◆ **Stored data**
# # #

Vitamin B6 metabolism - Variovorax sp. PAMC26660
KEGG pathway vaz00750
Organism: Variovorax sp. PAMC26660 (Prokaryotes > Bacteria > Betaproteobacteria > Variovorax)
Only part of this genome's gene assignments is listed here.
Class: Metabolism > Metabolism of cofactors and vitamins

Reactions
* 2-Oxo-3-hydroxy-4-phosphobutanoate <=> O-Phospho-4-hydroxy-L-threonine. O-Phospho-4-hydroxy-L-threonine + 2-Oxoglutarate <=> 2-Oxo-3-hydroxy-4-phosphobutanoate + L-Glutamate (R05085, EC 2.6.1.52). Catalysed by phosphoserine aminotransferase: serC (H7F35_21285).
* Pyridoxine phosphate => Pyridoxal phosphate. Pyridoxine phosphate + Oxygen <=> Hydrogen peroxide + Pyridoxal phosphate (R00278, EC 1.4.3.5). Catalysed by pyridoxamine 5'-phosphate oxidase: pdxH (H7F35_01560).
* O-Phospho-4-hydroxy-L-threonine => 4-Hydroxy-L-threonine. O-Phospho-4-hydroxy-L-threonine + H2O <=> 4-Hydroxy-L-threonine + Orthophosphate (R05086, EC 4.2.3.1). Catalysed by threonine synthase: H7F35_05165, H7F35_23515.
* Pyridoxine <=> Pyridoxal. Pyridoxine + Oxygen <=> Pyridoxal + Hydrogen peroxide (R01711, EC 1.4.3.5). Catalysed by pyridoxamine 5'-phosphate oxidase: pdxH.
* Pyridoxamine phosphate => Pyridoxal phosphate. Pyridoxamine phosphate + H2O + Oxygen <=> Pyridoxal phosphate + Ammonia + Hydrogen peroxide (R00277, EC 1.4.3.5). Catalysed by pyridoxamine 5'-phosphate oxidase: pdxH.
* Pyridoxamine <=> Pyridoxal. Pyridoxamine + H2O + Oxygen <=> Pyridoxal + Ammonia + Hydrogen peroxide (R01710, EC 1.4.3.5). Catalysed by pyridoxamine 5'-phosphate oxidase: pdxH.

# # #

◆ **Aim of the task**
Print only the lines from the one with "Pyridoxine <=> Pyridoxal." to the end of the records, both included.

◆ **Task answer**
* Pyridoxine <=> Pyridoxal. Pyridoxine + Oxygen <=> Pyridoxal + Hydrogen peroxide (R01711, EC 1.4.3.5). Catalysed by pyridoxamine 5'-phosphate oxidase: pdxH.
* Pyridoxamine phosphate => Pyridoxal phosphate. Pyridoxamine phosphate + H2O + Oxygen <=> Pyridoxal phosphate + Ammonia + Hydrogen peroxide (R00277, EC 1.4.3.5). Catalysed by pyridoxamine 5'-phosphate oxidase: pdxH.
* Pyridoxamine <=> Pyridoxal. Pyridoxamine + H2O + Oxygen <=> Pyridoxal + Ammonia + Hydrogen peroxide (R01710, EC 1.4.3.5). Catalysed by pyridoxamine 5'-phosphate oxidase: pdxH.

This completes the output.